Here are two disturbing pieces from DemocracyNow.org:
The Co-Author of a Medical Study is estimating that 650,000 people have died in Iraq since the U.S.-led invasion. The study was conducted by American and Iraqi researchers and published in the prestigious British medical journal, The Lancet. This link goes to an interview (video or written transcript) with a co-author of the study, epidemiologist Les Roberts. Here’s an excerpt from the interview:
So, I think we used a very standard method. I think our results are couched appropriately in the relative imprecision of [inaudible]. It could conceivably be as few as 400,000 deaths. So we’re upfront about that. We don’t know the exact number. We just know the range, and we’re very, very confident about both the method and the results.

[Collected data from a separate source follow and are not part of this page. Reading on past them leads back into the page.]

[Reaction sequence 12]
Step 1: Malonyl-[acyl-carrier protein] => Malonyl-[acp] methyl ester. Reaction R09543. No gene of this genome is placed on this step.
Step 2: Malonyl-[acp] methyl ester => 3-Ketoglutaryl-[acp] methyl ester. Malonyl-[acp] methyl ester + Malonyl-[acyl-carrier protein] <=> 3-Ketoglutaryl-[acp] methyl ester + CO2 + Acyl-carrier protein (R10115, EC 2.3.1.179). Catalysed by 3-oxoacyl-[acyl-carrier-protein] synthase II: Selsp_1724.
Step 3: 3-Ketoglutaryl-[acp] methyl ester => 3-Hydroxyglutaryl-[acp] methyl ester. 3-Ketoglutaryl-[acp] methyl ester + NADPH + H+ <=> 3-Hydroxyglutaryl-[acp] methyl ester + NADP+ (R10116, EC 1.1.1.100). Catalysed by 3-oxoacyl-[acyl-carrier protein] reductase: Selsp_1727.
Step 4: 3-Hydroxyglutaryl-[acp] methyl ester => Enoylglutaryl-[acp] methyl ester. 3-Hydroxyglutaryl-[acp] methyl ester <=> Enoylglutaryl-[acp] methyl ester + H2O (R10117, EC 4.2.1.59). Catalysed by 3-hydroxyacyl-[acyl-carrier-protein] dehydratase: Selsp_1906.
Step 5: Enoylglutaryl-[acp] methyl ester => Glutaryl-[acp] methyl ester. Reaction R10118. No gene of this genome is placed on this step.
Step 6: Glutaryl-[acp] methyl ester => 3-Ketopimeloyl-[acp] methyl ester. Glutaryl-[acp] methyl ester + Malonyl-[acyl-carrier protein] <=> 3-Ketopimeloyl-[acp] methyl ester + CO2 + Acyl-carrier protein (R10119, EC 2.3.1.179). Catalysed by 3-oxoacyl-[acyl-carrier-protein] synthase II: Selsp_1724.
Step 7: 3-Ketopimeloyl-[acp] methyl ester => 3-Hydroxypimeloyl-[acp] methyl ester. 3-Ketopimeloyl-[acp] methyl ester + NADPH + H+ <=> 3-Hydroxypimeloyl-[acp] methyl ester + NADP+ (R10120, EC 1.1.1.100). Catalysed by 3-oxoacyl-[acyl-carrier protein] reductase: Selsp_1727.
Step 8: 3-Hydroxypimeloyl-[acp] methyl ester => Enoylpimeloyl-[acp] methyl ester. 3-Hydroxypimeloyl-[acp] methyl ester <=> Enoylpimeloyl-[acp] methyl ester + H2O (R10121, EC 4.2.1.59). Catalysed by 3-hydroxyacyl-[acyl-carrier-protein] dehydratase: Selsp_1906.
Step 9: Enoylpimeloyl-[acp] methyl ester => Pimeloyl-[acyl-carrier protein] methyl ester. Reaction R10122. No gene of this genome is placed on this step.
Step 10: Pimeloyl-[acyl-carrier protein] methyl ester => Pimeloyl-[acyl-carrier protein]. Reaction R09725. No gene of this genome is placed on this step.

[Reaction sequence 13]
Step 1: Sulfur-carrier protein => Adenylyl-[sulfur-carrier protein]. Reaction R07459. No gene of this genome is placed on this step.
Step 2: Adenylyl-[sulfur-carrier protein] => Thiocarboxy-[sulfur-carrier protein]. Reaction R07461. No gene of this genome is placed on this step.
Step 3: New starting compound: L-Tyrosine => Iminoglycine. L-Tyrosine + S-Adenosyl-L-methionine + Reduced acceptor <=> Iminoglycine + 4-Cresol + 5'-Deoxyadenosine + L-Methionine + Acceptor (R10246, EC 4.1.99.19). Catalysed by 2-iminoacetate synthase: Selsp_0447, Selsp_0454.
Step 4: 1-Deoxy-D-xylulose 5-phosphate + Iminoglycine + Thiocarboxy-[sulfur-carrier protein] => 2-[(2R,5Z)-2-Carboxy-4-methylthiazol-5(2H)-ylidene]ethyl phosphate. 1-Deoxy-D-xylulose 5-phosphate + Iminoglycine + Thiocarboxy-[sulfur-carrier protein] <=> 2-[(2R,5Z)-2-Carboxy-4-methylthiazol-5(2H)-ylidene]ethyl phosphate + Sulfur-carrier protein + 2 H2O (R10247, EC 2.8.1.10). Catalysed by thiazole synthase: Selsp_0453.
Step 5: 2-[(2R,5Z)-2-Carboxy-4-methylthiazol-5(2H)-ylidene]ethyl phosphate => 2-(2-Carboxy-4-methylthiazol-5-yl)ethyl phosphate. Reaction R09977. No gene of this genome is placed on this step.
Step 6: New starting compound: Aminoimidazole ribotide => 4-Amino-2-methyl-5-(phosphooxymethyl)pyrimidine. Aminoimidazole ribotide + S-Adenosyl-L-methionine <=> 4-Amino-2-methyl-5-(phosphooxymethyl)pyrimidine + 5'-Deoxyadenosine + L-Methionine + Formate + CO (R03472, EC 4.1.99.17). Catalysed by phosphomethylpyrimidine synthase: Selsp_0695.
Step 7: 4-Amino-2-methyl-5-(phosphooxymethyl)pyrimidine => 4-Amino-5-hydroxymethyl-2-methylpyrimidine diphosphate. ATP + 4-Amino-2-methyl-5-(phosphooxymethyl)pyrimidine <=> ADP + 4-Amino-5-hydroxymethyl-2-methylpyrimidine diphosphate (R04509, EC 2.7.4.7). Catalysed by hydroxymethylpyrimidine/phosphomethylpyrimidine kinase: Selsp_0024.
Step 8: 4-Amino-5-hydroxymethyl-2-methylpyrimidine diphosphate + 2-(2-Carboxy-4-methylthiazol-5-yl)ethyl phosphate => Thiamin monophosphate. 4-Amino-5-hydroxymethyl-2-methylpyrimidine diphosphate + 2-(2-Carboxy-4-methylthiazol-5-yl)ethyl phosphate <=> Thiamin monophosphate + Diphosphate + CO2 (R10712, EC 2.5.1.3). Catalysed by thiamine-phosphate pyrophosphorylase: Selsp_0455, Selsp_2085.
Step 9: Thiamin monophosphate => Thiamin diphosphate. Reaction R00617. No gene of this genome is placed on this step.

[Reaction sequence 14]
Step 1: L-Valine <=> 3-Methyl-2-oxobutanoic acid. L-Valine + 2-Oxoglutarate <=> 3-Methyl-2-oxobutanoic acid + L-Glutamate (R01214, EC 2.6.1.42). Catalysed by branched-chain amino acid aminotransferase: Selsp_1457.
Step 2: 3-Methyl-2-oxobutanoic acid => 2-Dehydropantoate. Reaction R01226. No gene of this genome is placed on this step.
Step 3: 2-Dehydropantoate => (R)-Pantoate. (R)-Pantoate + NADP+ <=> 2-Dehydropantoate + NADPH + H+ (R02472, EC 1.1.1.169). Catalysed by 2-dehydropantoate 2-reductase: Selsp_0612.
Step 4: New starting compound: L-Aspartate => beta-Alanine. L-Aspartate <=> beta-Alanine + CO2 (R00489, EC 4.1.1.11). Catalysed by aspartate 1-decarboxylase: Selsp_0383.
Step 5: (R)-Pantoate + beta-Alanine => Pantothenate. ATP + (R)-Pantoate + beta-Alanine <=> AMP + Diphosphate + Pantothenate (R02473, EC 6.3.2.1). Catalysed by pantoate--beta-alanine ligase: Selsp_0384.

[Reaction sequence 15]
Step 1: GTP => (8S)-3',8-Cyclo-7,8-dihydroguanosine 5'-triphosphate. GTP + S-Adenosyl-L-methionine + Reduced acceptor <=> (8S)-3',8-Cyclo-7,8-dihydroguanosine 5'-triphosphate + 5'-Deoxyadenosine + L-Methionine + Acceptor (R09394, EC 4.1.99.22). Catalysed by GTP 3',8-cyclase: Selsp_0716.
Step 2: (8S)-3',8-Cyclo-7,8-dihydroguanosine 5'-triphosphate => Precursor Z. (8S)-3',8-Cyclo-7,8-dihydroguanosine 5'-triphosphate + H2O <=> Precursor Z + Diphosphate (R11372, EC 4.6.1.17). Catalysed by cyclic pyranopterin monophosphate synthase: Selsp_0721.
Step 3: Precursor Z => Molybdopterin. Reaction R09395. No gene of this genome is placed on this step.
Step 4: Molybdopterin => Adenylated molybdopterin. ATP + Molybdopterin <=> Diphosphate + Adenylated molybdopterin (R09726, EC 2.7.7.75). Catalysed by molybdopterin adenylyltransferase: Selsp_0717.
Step 5: Adenylated molybdopterin => Molybdoenzyme molybdenum cofactor. Adenylated molybdopterin + Molybdate <=> Molybdoenzyme molybdenum cofactor + AMP + H2O (R09735, EC 2.10.1.1). Catalysed by molybdopterin molybdotransferase: Selsp_0715.

[Reaction sequence 16]
Step 1: Chorismate => 3-[(1-Carboxyvinyl)oxy]benzoate. Chorismate <=> 3-[(1-Carboxyvinyl)oxy]benzoate + H2O (R10666, EC 4.2.1.151). Catalysed by chorismate dehydratase: Selsp_0023.
Step 2: 3-[(1-Carboxyvinyl)oxy]benzoate => 6-Amino-6-deoxyfutalosine. S-Adenosyl-L-methionine + 3-[(1-Carboxyvinyl)oxy]benzoate + H2O <=> 6-Amino-6-deoxyfutalosine + L-Methionine + HCO3- (R10667, EC 2.5.1.120). Catalysed by aminodeoxyfutalosine synthase: Selsp_0312, Selsp_2220.
Step 3: 6-Amino-6-deoxyfutalosine => Dehypoxanthine futalosine. Reaction R10668. No gene of this genome is placed on this step.
Step 4: Dehypoxanthine futalosine => Cyclic dehypoxanthine futalosine. Dehypoxanthine futalosine + S-Adenosyl-L-methionine <=> Cyclic dehypoxanthine futalosine + 5'-Deoxyadenosine + L-Methionine (R08588, EC 1.21.98.1). Catalysed by cyclic dehypoxanthinyl futalosine synthase: Selsp_2219.
Step 5: Cyclic dehypoxanthine futalosine => 1,4-Dihydroxy-6-naphthoate. Reaction R08589. No gene of this genome is placed on this step.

If this study is accurate, it means that 2.5% of Iraqis have been killed as a result of the post-invasion violence. To illustrate, assume that you live in a city of one million people and that 25,000 of them were killed (untold others wounded). What effect would that have on your city? What if you were being told by politicians that all of this killing was for a good cause?
DemocracyNow.org also is reporting that newly released documents reveal that more than 150,000 soldiers who left the military after serving in Iraq and Afghanistan have been at least partly disabled as a result of service – this translates to one in four veterans. What’s more, it appears the Department of Veterans’ Affairs was trying to hide the figures. We speak with Paul Sullivan of Veterans for America.
I continue to be haunted by this newly released figure of soldiers disabled as a result of military service in Afghanistan and Iraq (150,000). If all of these soldiers could stand in a single line (one soldier occupying 1 yard), that line would be 85 miles long.